WORK REQUEST:
Every line of the entries below from the one containing "ids: MetaCyc RXN-11571" to the one containing "ids: BRENDA BS93803", both ends included, must be written out exactly. No other line belongs in the answer.

^^^^^^^^

Reactions of EC class 3.1.6 outside named pathways (BKMS-react)

- arylsulfatase (type I) (EC 3.1.6.1); cerebroside-sulfatase (EC 3.1.6.8): an aryl sulfate + H2O = a phenol + sulfate
   note: general reaction (see R03980); natural substrates, generic
   ids: KEGG R01243; MetaCyc ARYLSULFAT-RXN; BRENDA BR15966,BS93771
- N-acetylglucosamine-6-sulfatase (EC 3.1.6.14); glycosulfatase (EC 3.1.6.3): D-glucose 6-sulfate + H2O = D-glucose + sulfate
   note: natural substrates
   ids: KEGG R00534; MetaCyc GLYCOSULFATASE-RXN; BRENDA BR15972
- monomethyl-sulfatase (EC 3.1.6.16): Monomethyl sulfate + H2O = methanol + sulfate
   note: natural substrates
   ids: KEGG R01145; MetaCyc MONOMETHYL-SULFATASE-RXN; BRENDA BR2656
- linear primary-alkylsulfatase (EC 3.1.6.21): a primary alkyl sulfate ester + H2O = an alcohol + sulfate
   note: natural substrates, generic
   ids: MetaCyc RXN-20157; BRENDA BR53297
- linear primary-alkylsulfatase (EC 3.1.6.21); branched primary-alkylsulfatase (EC 3.1.6.22): 2-butyloctyl sulfate + H2O = 2-butyloctan-1-ol + sulfate
   note: natural substrates
   ids: MetaCyc RXN-20156; BRENDA BR53298
- arylsulfatase (type I) (EC 3.1.6.1); N-acetylgalactosamine-4-sulfatase (EC 3.1.6.12); steryl-sulfatase (EC 3.1.6.2); cerebroside-sulfatase (EC 3.1.6.8); fucoidan-2-sulfatase (EC 3.1.6.B2): nitrocatechol sulfate + H2O = nitrocatechol + sulfate
   note: natural substrates
   ids: MetaCyc RXN-20165; SABIO-RK 7825; BRENDA BS93753,BS93754
- D-lactate-2-sulfatase (EC 3.1.6.17): (R)-2-O-sulfolactate + H2O = (R)-lactate + sulfate
   note: natural substrates
   ids: KEGG R01448; BRENDA BR48172
- N-acetylglucosamine-6-sulfatase (EC 3.1.6.14); glycosulfatase (EC 3.1.6.3); N-acetylgalactosamine-6-sulfatase (EC 3.1.6.4): D-GlcNAc-6-sulfate + H2O = D-GlcNAc + sulfate
   note: natural substrates
   ids: SABIO-RK 10033; BRENDA BR15970
- linear primary-alkylsulfatase (EC 3.1.6.21): Alkyl sulfate + H2O <=> Alcohol + Sulfate
   note: natural substrates
   ids: 
- cerebroside-sulfatase (EC 3.1.6.8): Lactosylceramide sulfate + H2O <=> Lactosylceramide + Sulfate
   note: natural substrates, generic
   ids: 
- N-acetylgalactosamine-4-sulfatase (EC 3.1.6.12): [chondroitin-sulfate] containing 4-O-sulfo-N-acetylgalactosamine + H2O = [chondroitin] containing N-acetyl-galactosamine + sulfate + H+
   note: natural substrates, generic, polymer
   ids: MetaCyc 3.1.6.12-RXN
- iduronate-2-sulfatase (EC 3.1.6.13): [heparan-sulfate]-containing 2-O-sulfo-alpha-L-iduronate + H2O = [heparosan]-containing alpha-L-iduronate + sulfate + H+
   note: natural substrates, generic
   ids: MetaCyc 3.1.6.13-RXN
- N-acetylglucosamine-6-sulfatase (EC 3.1.6.14): [heparan sulfate]-alpha-N-acetyl-D-glucosamine 6-O-sulfate + H2O = [heparan sulfate]-N-acetyl-alpha-D-glucosamine + sulfate + H+
   note: natural substrates
   ids: MetaCyc 3.1.6.14-RXN
- N-sulfoglucosamine-3-sulfatase (EC 3.1.6.15): [heparin]-alpha-N-sulfo-D-glucosamine 3-O-sulfate + H2O = [heparin]-alpha-N-sulfo-D-glucosamine + sulfate + H+
   note: natural substrates, polymer
   ids: MetaCyc 3.1.6.15-RXN
- glucuronate-2-sulfatase (EC 3.1.6.18): 2-O-sulfo-beta-D-glucuronate in [chondroitin] + H2O = chondroitin-[core protein] + sulfate + H+
   note: natural substrates, polymer, protein
   ids: MetaCyc 3.1.6.18-RXN
- N-acetylgalactosamine-6-sulfatase (EC 3.1.6.4): [chondroitin-sulfate] containing 6-O-sulfo-N-acetylgalactosamine + H2O = chondroitin-[core protein] + sulfate + H+
   note: natural substrates, generic, polymer, protein
   ids: MetaCyc 3.1.6.4-RXN
- cellulose-polysulfatase (EC 3.1.6.7): cellulose polysulfate + H2O = 6-O-sulfate cellulose + sulfate + H+
   note: natural substrates, generic, polymer
   ids: MetaCyc 3.1.6.7-RXN
- D-lactate-2-sulfatase (EC 3.1.6.17): H2O + (S)-2-O-sulfonatolactate = H+ + sulfate + (S)-lactate
   note: natural substrates
   ids: MetaCyc D-LACTATE-2-SULFATASE-RXN
- N-acetylgalactosamine-6-sulfatase (EC 3.1.6.4): [keratan]-galactose 6'-sulfate + H2O = [keratan]-galactose + sulfate + H+
   note: natural substrates, polymer
   ids: MetaCyc RXN-11568
- iduronate-2-sulfatase (EC 3.1.6.13): [dermatan-sulfate] containing 2-O-sulfo-alpha-L-iduronate + H2O = dermatan-[core protein] + sulfate + H+
   note: natural substrates, generic, protein
   ids: MetaCyc RXN-11569
- N-acetylglucosamine-6-sulfatase (EC 3.1.6.14): [keratan sulfate]-alpha-N-acetyl-D-glucosamine 6-O-sulfate + H2O = [keratan sulfate]-alpha-N-acetyl-D-glucosamine + sulfate + H+
   note: This enzyme catalyzes the hydrolysis of the 6-sulfate groups of the |FRAME: CPD-12544| units of |FRAME: Heparan-Sulfate| and |FRAME: KERATAN-6-SULFATE|.  May be identical with |FRAME: DISULFOGLUCOSAMINE-6-SULFATASE-RXN "EC 3.1.6.11"|, disulfoglucosamine-6-sulfatase.; natural substrates, polymer
   ids: MetaCyc RXN-11570
- glucuronate-2-sulfatase (EC 3.1.6.18): [heparan-sulfate]-2-O-sulfo-beta-D-glucuronate + H2O = [heparan-sulfate]-beta-D-glucuronate + sulfate + H+
   note: natural substrates
   ids: MetaCyc RXN-11571
- linear primary-alkylsulfatase (EC 3.1.6.21): dodecyl sulfate + H2O = dodecan-1-ol + sulfate + H+
   note: natural substrates
   ids: MetaCyc RXN-15761
- N-acetylgalactosamine-4-sulfatase (EC 3.1.6.12): chondroitin 4-sulfate + H2O = chondroitin + sulfate
   note: natural substrates, polymer
   ids: BRENDA BS93803
- N-acetylgalactosamine-4-sulfatase (EC 3.1.6.12): chondroitin-4-sulfate + H2O = chondroitin + sulfate
   note: natural substrates, polymer
   ids: BRENDA BS415609
- steryl-sulfatase (EC 3.1.6.2): steroid sulfate + H2O = steroid + sulfate
   note: natural substrates, generic
   ids: BRENDA BS407390
- N-acetylgalactosamine-4-sulfatase (EC 3.1.6.12): D-GalNAc-4-sulfate + H2O = sulfate + D-GalNAc
   note: natural substrates
   ids: BRENDA BR15968
- fucoidan-2-sulfatase (EC 3.1.6.B2): alpha-L-Fucp(2OSO3-)-(1->3)-alpha-L-Fucp(2OSO3-)-(1->4)-alpha-L-Fucp(2OSO3-)-(1->3)-alpha-L-Fucp(2OSO3-) + H2O = alpha-L-Fucp-(1->3)-alpha-L-Fucp(2OSO3-)-(1->4)-alpha-L-Fucp(2OSO3-)-(1->3)-alpha-L-Fucp(2OSO3-) + sulfate
   note: natural substrates
   ids: BRENDA BS446104
- iduronate-2-sulfatase (EC 3.1.6.13): heparin + H2O = desulfated heparin + sulfate
   note: natural substrates, polymer
   ids: BRENDA BS93825
- steryl-sulfatase (EC 3.1.6.2): steroid sulfates + H2O = steroid + sulfate
   note: natural substrates, generic
   ids: BRENDA BS369747
- N-acetylglucosamine-6-sulfatase (EC 3.1.6.14); N-acetylgalactosamine-6-sulfatase (EC 3.1.6.4): D-GalNAc-6-sulfate + H2O = D-GalNAc + sulfate
   note: natural substrates
   ids: BRENDA BR15973
- chondro-6-sulfatase (EC 3.1.6.10): 4-deoxy-beta-D-gluc-4-enuronosyl-(1,4)-N-acetyl-D-galactosamine 6-sulfate + H2O = 4-deoxy-beta-D-gluc-4-enuronosyl-(1,4)-N-acetyl-D-galactosamine + sulfate + 2 H+
   note: natural substrates
   ids: BRENDA BS93795
- N-acetylgalactosamine-4-sulfatase (EC 3.1.6.12); iduronate-2-sulfatase (EC 3.1.6.13): dermatan sulfate + H2O = dermatan + sulfate
   note: natural substrates, generic
   ids: BRENDA BS93804
- S-sulfosulfanyl-L-cysteine sulfohydrolase (EC 3.1.6.20): [SoxYZ protein]-S-(2-sulfodisulfanyl)-L-cysteine + H2O = [SoxYZ protein]-S-disulfanyl-L-cysteine + sulfate
   note: natural substrates
   ids: BRENDA BS444433
- S-sulfosulfanyl-L-cysteine sulfohydrolase (EC 3.1.6.20): [SoxYZ protein]-S-sulfosulfanyl-L-cysteine + H2O = [SoxYZ protein]-S-sulfanyl-L-cysteine + sulfate
   note: natural substrates
   ids: BRENDA BS444434
- fucoidan-2-sulfatase (EC 3.1.6.B2): poly[(1->3/4)-alpha-L-fucoside-2-sulfate] + H2O = poly[(1->3/4)-alpha-L-fucoside] + sulfate
   note: natural substrates, generic
   ids: BRENDA BR52778
- arylsulfatase (type I) (EC 3.1.6.1): p-cresol sulfate + H2O = p-cresol + sulfate
   note: natural substrates
   ids: BRENDA BS446329
- N-sulfoglucosamine-3-sulfatase (EC 3.1.6.15): D-GlcNsulfo-3-sulfate + H2O = D-GlcNsulfo + sulfate
   note: natural substrates
   ids: BRENDA BR11754
- iduronate-2-sulfatase (EC 3.1.6.13): heparan sulfate + H2O = dermatan + sulfate
   note: natural substrates, generic
   ids: BRENDA BS93824
- iduronate-2-sulfatase (EC 3.1.6.13): L-iduronate-2-sulfate + H2O = L-iduronate + sulfate
   note: natural substrates
   ids: BRENDA BR15969
- glucuronate-2-sulfatase (EC 3.1.6.18): 2-O-sulfo-D-glucuronate + H2O = sulfate + D-glucuronate
   note: natural substrates
   ids: BRENDA BR48173
- cellulose-polysulfatase (EC 3.1.6.7): 2,3-O,O-disulfocellulose + 2n H2O = 2n sulfate + cellulose
   note: natural substrates, generic
   ids: BRENDA BR11755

^^^^^^^^

COMPLETED EXERCISE:
   ids: MetaCyc RXN-11571
- linear primary-alkylsulfatase (EC 3.1.6.21): dodecyl sulfate + H2O = dodecan-1-ol + sulfate + H+
   note: natural substrates
   ids: MetaCyc RXN-15761
- N-acetylgalactosamine-4-sulfatase (EC 3.1.6.12): chondroitin 4-sulfate + H2O = chondroitin + sulfate
   note: natural substrates, polymer
   ids: BRENDA BS93803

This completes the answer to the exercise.